TASK STATEMENT — Output exactly the first line of the listing and each line after it, through the line that contains "- R-THMF is"; add nothing else.

BEGIN

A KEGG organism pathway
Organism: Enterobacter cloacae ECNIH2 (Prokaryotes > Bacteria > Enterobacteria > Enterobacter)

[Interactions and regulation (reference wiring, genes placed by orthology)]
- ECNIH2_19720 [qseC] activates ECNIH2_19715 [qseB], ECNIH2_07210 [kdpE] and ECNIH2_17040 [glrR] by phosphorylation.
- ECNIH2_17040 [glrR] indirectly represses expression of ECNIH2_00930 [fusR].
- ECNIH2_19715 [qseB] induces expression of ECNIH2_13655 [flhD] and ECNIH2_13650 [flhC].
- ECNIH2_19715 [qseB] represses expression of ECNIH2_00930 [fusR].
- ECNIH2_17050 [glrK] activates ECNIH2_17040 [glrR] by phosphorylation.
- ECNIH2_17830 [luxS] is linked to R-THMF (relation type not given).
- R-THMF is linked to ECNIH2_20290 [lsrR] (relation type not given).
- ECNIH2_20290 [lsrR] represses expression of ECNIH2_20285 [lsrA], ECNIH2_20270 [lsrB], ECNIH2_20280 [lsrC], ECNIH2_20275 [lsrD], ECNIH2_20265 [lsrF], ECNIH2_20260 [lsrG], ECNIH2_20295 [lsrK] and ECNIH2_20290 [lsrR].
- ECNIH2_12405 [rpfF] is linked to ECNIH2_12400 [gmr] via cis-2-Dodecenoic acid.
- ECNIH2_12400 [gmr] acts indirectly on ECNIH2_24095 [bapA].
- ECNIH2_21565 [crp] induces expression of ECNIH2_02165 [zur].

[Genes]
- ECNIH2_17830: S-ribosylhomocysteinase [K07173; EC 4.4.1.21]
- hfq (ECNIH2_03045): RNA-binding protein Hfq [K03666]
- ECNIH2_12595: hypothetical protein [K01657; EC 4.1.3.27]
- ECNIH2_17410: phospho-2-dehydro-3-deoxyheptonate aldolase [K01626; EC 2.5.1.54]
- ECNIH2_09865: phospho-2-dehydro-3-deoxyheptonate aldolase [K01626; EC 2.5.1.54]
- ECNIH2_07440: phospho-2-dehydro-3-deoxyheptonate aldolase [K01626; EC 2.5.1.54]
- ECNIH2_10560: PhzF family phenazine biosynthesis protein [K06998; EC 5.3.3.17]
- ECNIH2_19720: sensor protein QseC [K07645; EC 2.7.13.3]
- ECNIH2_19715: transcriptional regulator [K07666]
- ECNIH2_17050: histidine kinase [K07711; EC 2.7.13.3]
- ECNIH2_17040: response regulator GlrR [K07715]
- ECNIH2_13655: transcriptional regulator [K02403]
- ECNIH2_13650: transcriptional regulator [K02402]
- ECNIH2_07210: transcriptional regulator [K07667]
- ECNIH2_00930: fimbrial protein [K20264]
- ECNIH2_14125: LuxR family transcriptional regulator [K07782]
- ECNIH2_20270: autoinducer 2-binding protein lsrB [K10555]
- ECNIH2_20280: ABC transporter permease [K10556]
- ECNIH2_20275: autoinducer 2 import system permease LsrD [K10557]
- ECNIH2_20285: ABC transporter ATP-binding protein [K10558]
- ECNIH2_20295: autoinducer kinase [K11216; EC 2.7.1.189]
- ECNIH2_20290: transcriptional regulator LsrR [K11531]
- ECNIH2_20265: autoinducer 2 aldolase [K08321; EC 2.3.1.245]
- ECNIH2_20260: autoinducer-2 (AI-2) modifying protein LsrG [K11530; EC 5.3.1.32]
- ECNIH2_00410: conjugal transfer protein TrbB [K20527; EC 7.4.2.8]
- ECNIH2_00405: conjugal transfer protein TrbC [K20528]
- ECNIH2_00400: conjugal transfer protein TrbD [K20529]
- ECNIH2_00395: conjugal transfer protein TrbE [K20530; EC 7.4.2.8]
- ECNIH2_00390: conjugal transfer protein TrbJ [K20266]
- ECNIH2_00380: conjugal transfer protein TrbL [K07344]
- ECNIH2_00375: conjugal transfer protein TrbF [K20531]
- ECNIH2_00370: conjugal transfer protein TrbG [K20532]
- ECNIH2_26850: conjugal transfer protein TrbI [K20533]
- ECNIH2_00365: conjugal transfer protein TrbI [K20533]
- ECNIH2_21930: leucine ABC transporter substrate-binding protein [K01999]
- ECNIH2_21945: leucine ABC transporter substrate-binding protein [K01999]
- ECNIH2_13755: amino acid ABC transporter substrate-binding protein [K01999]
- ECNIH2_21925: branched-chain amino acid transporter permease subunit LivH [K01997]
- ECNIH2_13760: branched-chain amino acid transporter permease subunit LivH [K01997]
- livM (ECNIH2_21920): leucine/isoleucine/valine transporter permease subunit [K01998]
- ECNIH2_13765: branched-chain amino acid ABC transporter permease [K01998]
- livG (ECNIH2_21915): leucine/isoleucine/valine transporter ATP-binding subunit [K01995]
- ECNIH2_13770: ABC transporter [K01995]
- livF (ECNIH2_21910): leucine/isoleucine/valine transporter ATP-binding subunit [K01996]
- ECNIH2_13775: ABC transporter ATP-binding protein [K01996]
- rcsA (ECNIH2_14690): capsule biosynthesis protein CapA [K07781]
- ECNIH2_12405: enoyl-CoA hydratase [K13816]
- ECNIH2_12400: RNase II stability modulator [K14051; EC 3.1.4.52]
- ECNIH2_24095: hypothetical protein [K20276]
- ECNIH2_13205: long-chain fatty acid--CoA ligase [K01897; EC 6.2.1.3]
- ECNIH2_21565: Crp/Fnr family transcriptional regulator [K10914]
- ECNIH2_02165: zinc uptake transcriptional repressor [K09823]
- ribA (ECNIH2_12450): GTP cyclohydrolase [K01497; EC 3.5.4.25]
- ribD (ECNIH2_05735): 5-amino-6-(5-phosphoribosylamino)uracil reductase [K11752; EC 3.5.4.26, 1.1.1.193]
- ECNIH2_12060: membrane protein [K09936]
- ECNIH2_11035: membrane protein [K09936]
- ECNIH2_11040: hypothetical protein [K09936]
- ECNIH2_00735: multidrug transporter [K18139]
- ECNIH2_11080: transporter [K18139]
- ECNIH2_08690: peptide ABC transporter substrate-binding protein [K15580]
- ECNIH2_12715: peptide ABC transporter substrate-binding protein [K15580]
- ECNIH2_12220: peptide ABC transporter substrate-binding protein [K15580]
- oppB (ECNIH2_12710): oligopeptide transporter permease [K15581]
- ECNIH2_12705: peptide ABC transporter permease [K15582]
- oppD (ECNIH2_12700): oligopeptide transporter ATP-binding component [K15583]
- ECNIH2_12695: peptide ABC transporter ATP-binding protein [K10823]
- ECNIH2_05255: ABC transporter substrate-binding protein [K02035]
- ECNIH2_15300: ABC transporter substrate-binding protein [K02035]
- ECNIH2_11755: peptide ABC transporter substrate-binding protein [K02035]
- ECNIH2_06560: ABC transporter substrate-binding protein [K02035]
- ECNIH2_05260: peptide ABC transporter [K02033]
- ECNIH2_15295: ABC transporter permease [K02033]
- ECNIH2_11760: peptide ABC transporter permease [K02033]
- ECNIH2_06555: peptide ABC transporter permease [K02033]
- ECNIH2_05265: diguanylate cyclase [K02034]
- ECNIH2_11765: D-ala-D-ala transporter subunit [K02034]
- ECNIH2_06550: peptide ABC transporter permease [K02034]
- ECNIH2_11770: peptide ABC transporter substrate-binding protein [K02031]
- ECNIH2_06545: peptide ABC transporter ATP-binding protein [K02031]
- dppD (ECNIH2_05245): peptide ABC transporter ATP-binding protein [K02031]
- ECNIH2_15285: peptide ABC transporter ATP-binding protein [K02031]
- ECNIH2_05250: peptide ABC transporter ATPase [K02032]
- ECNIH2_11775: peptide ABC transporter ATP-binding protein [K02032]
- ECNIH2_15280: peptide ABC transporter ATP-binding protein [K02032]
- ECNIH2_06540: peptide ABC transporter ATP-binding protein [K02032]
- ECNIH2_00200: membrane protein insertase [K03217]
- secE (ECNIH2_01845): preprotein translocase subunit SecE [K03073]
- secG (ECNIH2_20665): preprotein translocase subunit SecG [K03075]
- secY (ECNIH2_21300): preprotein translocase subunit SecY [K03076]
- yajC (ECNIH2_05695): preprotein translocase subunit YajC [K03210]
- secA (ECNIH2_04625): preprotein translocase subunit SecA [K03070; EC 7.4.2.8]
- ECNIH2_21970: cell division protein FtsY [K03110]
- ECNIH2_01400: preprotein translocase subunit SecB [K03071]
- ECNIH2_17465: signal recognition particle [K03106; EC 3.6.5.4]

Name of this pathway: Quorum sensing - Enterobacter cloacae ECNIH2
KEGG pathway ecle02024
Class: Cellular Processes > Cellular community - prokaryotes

END

YOUR RESPONSE —
A KEGG organism pathway
Organism: Enterobacter cloacae ECNIH2 (Prokaryotes > Bacteria > Enterobacteria > Enterobacter)

[Interactions and regulation (reference wiring, genes placed by orthology)]
- ECNIH2_19720 [qseC] activates ECNIH2_19715 [qseB], ECNIH2_07210 [kdpE] and ECNIH2_17040 [glrR] by phosphorylation.
- ECNIH2_17040 [glrR] indirectly represses expression of ECNIH2_00930 [fusR].
- ECNIH2_19715 [qseB] induces expression of ECNIH2_13655 [flhD] and ECNIH2_13650 [flhC].
- ECNIH2_19715 [qseB] represses expression of ECNIH2_00930 [fusR].
- ECNIH2_17050 [glrK] activates ECNIH2_17040 [glrR] by phosphorylation.
- ECNIH2_17830 [luxS] is linked to R-THMF (relation type not given).
- R-THMF is linked to ECNIH2_20290 [lsrR] (relation type not given).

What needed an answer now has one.